Timestamps for Important Segments
- 02:28–06:02 – SaaStr’s agent adoption journey.
- 06:02–12:41 – Tangible results from deploying AI agents at scale.
- 12:41–15:10 – Ongoing workload and agent management challenges.
- 17:21–20:00 – Strategic guidance for where to apply agents.
- 26:40–29:53 – The 90/10 build vs buy rule and vetting vendors.
- 29:53–39:00 – Live technical walkthrough: Multi-agent workflow using Zapier, Salesforce, and Google Sheets.
- 39:00–44:00 – Managing outbound campaigns with multiple AI SDRs; importance of hypersegmentation.

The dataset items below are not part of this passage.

Galactose Degradation/Leloir Pathway (SMP0430105)

Organism: Serratia liquefaciens ATCC 27592
Category: Metabolite Pathway / Metabolic
Propagated by homology from SMP0000903

Description
The degradation of galactose, also known as Leloir pathway, requires 3 main enzymes once Beta-D-galactose has been converted to galactose through an Aldose-1-epimerase. These are: galactokinase , galactose-1-phosphate uridylyltransferase and UDP-glucose 4-epimerase. Beta-D-galactose can be uptaken from the environment through a galactose proton symporter. It can also be produced by lactose degradation involving a lactose permease to uptake lactose from the environment and a beta-galactosidase to turn lactose into Beta-D-galactose. Galactose is degraded through the following process: Beta-D-galactose is introduced into the cytoplasm through a galactose proton symporter, or it can be synthesized from an alpha lactose that is introduced into the cytoplasm through a lactose permease. Alpha lactose interacts with water through a beta-galactosidase resulting in a beta-D-glucose and beta-D-galactose. Beta-D-galactose is isomerized into D-galactose. D-Galactose undergoes phosphorylation through a galactokinase, hence producing galactose 1 phosphate. On the other side of the pathway, a gluose-1-phosphate (product of the interaction of alpha-D-glucose 6-phosphate with a phosphoglucomutase resulting in a alpha-D-glucose-1-phosphate, an isomer of Glucose 1-phosphate, or an isomer of Beta-D-glucose 1-phosphate) interacts with UTP and a hydrogen ion in order to produce a uridine diphosphate glucose. This is followed by the interaction of galactose-1-phosphate with an established amount of uridine diphosphate glucose through a galactose-1-phosphate uridylyltransferase, which in turn output a glucose-1-phosphate and a uridine diphosphate galactose. The glucose -1-phosphate is transformed into a uridine diphosphate glucose through UTP--glucose-1-phosphate uridylyltransferase. The product, uridine diphosphate glucose, can undergo a reversible reaction in which it can be turned into uridine diphosphategalactose through an UDP-glucose 4-epimerase, and so the cycle can keep going as long as more lactose or galactose is imported into the cell.
transport of D-Glucuronate N-(2-Carboxy-3-Chlorophenyl)-Anthranilic Acid | N-(2-Carboxy-3-Chlorophenyl)-Anthranilic Acid [extracellular space] -> N-(2-Carboxy-3-Chlorophenyl)-Anthranilic Acid [cytosol] | several | - | 679194.3.55_58.peg | -
transport of D-Glucuronate N-(2-Methyl-3-Chloro-4-Metoxyphenyl)-Anthranilic Acid | N-(2-Methyl-3-Chloro-4-Metoxyphenyl)-Anthranilic Acid [extracellular space] -> N-(2-Methyl-3-Chloro-4-Metoxyphenyl)-Anthranilic Acid [cytosol] | several | - | 679194.3.55_58.peg | -
beta-glucuronidase reaction product export Tolfenamic Acid | Tolfenamic Acid [cytosol] -> Tolfenamic Acid [extracellular space] | several | - | - | -
transport of D-Glucuronate Telmisartan Glucuronide | Telmisartan Glucuronide [extracellular space] -> Telmisartan Glucuronide [cytosol] | several | - | 679194.3.55_58.peg | -
beta-glucuronidase reaction product export Telmisartan | Telmisartan [cytosol] -> Telmisartan [extracellular space] | several | - | - | -
beta-glucuronidase reaction product export thiomethyl-conjugate-acetaminophen | thiomethyl-conjugate-acetaminophen [cytosol] -> thiomethyl-conjugate-acetaminophen [extracellular space] | several | - | - | -
transport of D-Glucuronate Tolcapone N-Acetyl Amino Glucuronide | Tolcapone N-Acetyl Amino Glucuronide [extracellular space] -> Tolcapone N-Acetyl Amino Glucuronide [cytosol] | several | - | 679194.3.55_58.peg | -
beta-glucuronidase reaction product export Tolcapone N-Acetyl Amino Metabolite | Tolcapone N-Acetyl Amino Metabolite [cytosol] -> Tolcapone N-Acetyl Amino Metabolite [extracellular space] | several | - | - | -
transport of D-Glucuronate Tolcapone Amine Glucuronide | Tolcapone Amine Glucuronide [extracellular space] -> Tolcapone Amine Glucuronide [cytosol] | several | - | 679194.3.55_58.peg | -
beta-glucuronidase reaction product export Tolcapone Amine Derivative | Tolcapone Amine Derivative [cytosol] -> Tolcapone Amine Derivative [extracellular space] | several | - | - | -
transport of D-Glucuronate Tolcapone 3-Beta-D-Glucuronide | Tolcapone 3-Beta-D-Glucuronide [extracellular space] -> Tolcapone 3-Beta-D-Glucuronide [cytosol] | several | - | 679194.3.55_58.peg | -
beta-glucuronidase reaction product export Tolcapone?è | Tolcapone [cytosol] -> Tolcapone [extracellular space] | several | - | - | -
beta-glucuronidase reaction product export Tempol Hydroxylamine | Tempol Hydroxylamine [cytosol] -> Tempol Hydroxylamine [extracellular space] | several | - | - | -
transport of D-Glucuronate Tempol 1-O-Glucuronide And 4-O-Glucoside | Tempol 1-O-Glucuronide And 4-O-Glucoside [extracellular space] -> Tempol 1-O-Glucuronide And 4-O-Glucoside [cytosol] | several | - | 679194.3.55_58.peg | -
transport of D-Glucuronate Tempol 4-O-Glucuronide | Tempol 4-O-Glucuronide [extracellular space] -> Tempol 4-O-Glucuronide [cytosol] | several | - | 679194.3.55_58.peg | -
beta-glucuronidase reaction product export Tempol 4-O-Glucoside | Tempol 4-O-Glucoside [cytosol] -> Tempol 4-O-Glucoside [extracellular space] | several | - | - | -
trehalose transport via PEP:Pyr PTS | Phosphoenolpyruvate [cytosol] + Trehalose [extracellular space] -> Pyruvate [cytosol] + alpha,alpha-Trehalose 6-phosphate [cytosol] | several | 2.7.1.69 | unknown gene and HMPREF9206_RS08405 and unknown genes | -
L-tryptophan reversible transport via proton symport | proton [extracellular space] + L-tryptophan [extracellular space] <-> proton [cytosol] + L-tryptophan [cytosol] | several | - | 679194.3.1672_17.peg or 679194.3.916_17.peg | -
transport of D-Glucuronate thiomethyl-sulphoxide-acetaminophen-glucuronide | thiomethyl-sulphoxide-acetaminophen-glucuronide [extracellular space] -> thiomethyl-sulphoxide-acetaminophen-glucuronide [cytosol] | several | - | 679194.3.55_58.peg | -
L-tyrosine reversible transport via proton symport | proton [extracellular space] + L-tyrosine [extracellular space] <-> proton [cytosol] + L-tyrosine [cytosol] | several | - | 679194.3.1672_17.peg or 679194.3.916_17.peg | -
uracil transport in via proton symport reversible | proton [extracellular space] + uracil [extracellular space] <-> proton [cytosol] + uracil [cytosol] | several | - | HMPREF9206_RS04025 or HMPREF9206_RS07570 | -
L-valine reversible transport via proton symport | proton [extracellular space] + L-valine [extracellular space] <-> proton [cytosol] + L-valine [cytosol] | several | - | HMPREF9206_RS02335 | -
L-Valine Transport in via Sodium Symport | Sodium [extracellular space] + L-valine [extracellular space] -> Sodium [cytosol] + L-valine [cytosol] | several | - | 679194.3.1663_27.peg | -
Transport of estriol-16-glucuronide | 16-Glucuronide-estriol [extracellular space] -> 16-Glucuronide-estriol [cytosol] | several | - | 679194.3.55_58.peg | -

- 52:44–61:22 – Deep dive on SaaStr’s custom AI VP of Marketing (“10K Agent”).
Conclusion
The SaaStr leadership’s brute honesty underscores both the promise and pitfalls of large-scale AI agent adoption. The technology can deliver measurable lift in pipeline and efficiency — but only with significant, continual manual oversight, meticulous process design, and thoughtful human–agent collaboration. The future will be more integrated and elegant; for now, SaaS leaders should focus on augmenting weak links, apply a “buy if you can, build when you must” approach, and never believe an agent requires zero TLC to perform.